» Input data
□ □ □ □ □

Paper: PMC9420746
Gene lists read by software from the paper's tables and supplementary files (Rummagene). Names were converted to human gene symbols, whatever the organism studied; row order is not kept.

Column: v1.xml-Table_3-Gene
Genes (13): MT-ND2, MT-CO3, MT-ATP6, MT-ND3, MT-CO2, MT-ATP8, MT-ND4L, MT-ND5, MT-ND1, MT-CYB, MT-ND6, MT-ND4, MT-CO1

□ □ □ □ □

Quote exactly the opening line of the material above and every line after it, up to and including the line that contains "Column: v1.xml-Table_3-Gene".

Paper: PMC9420746
Gene lists read by software from the paper's tables and supplementary files (Rummagene). Names were converted to human gene symbols, whatever the organism studied; row order is not kept.

Column: v1.xml-Table_3-Gene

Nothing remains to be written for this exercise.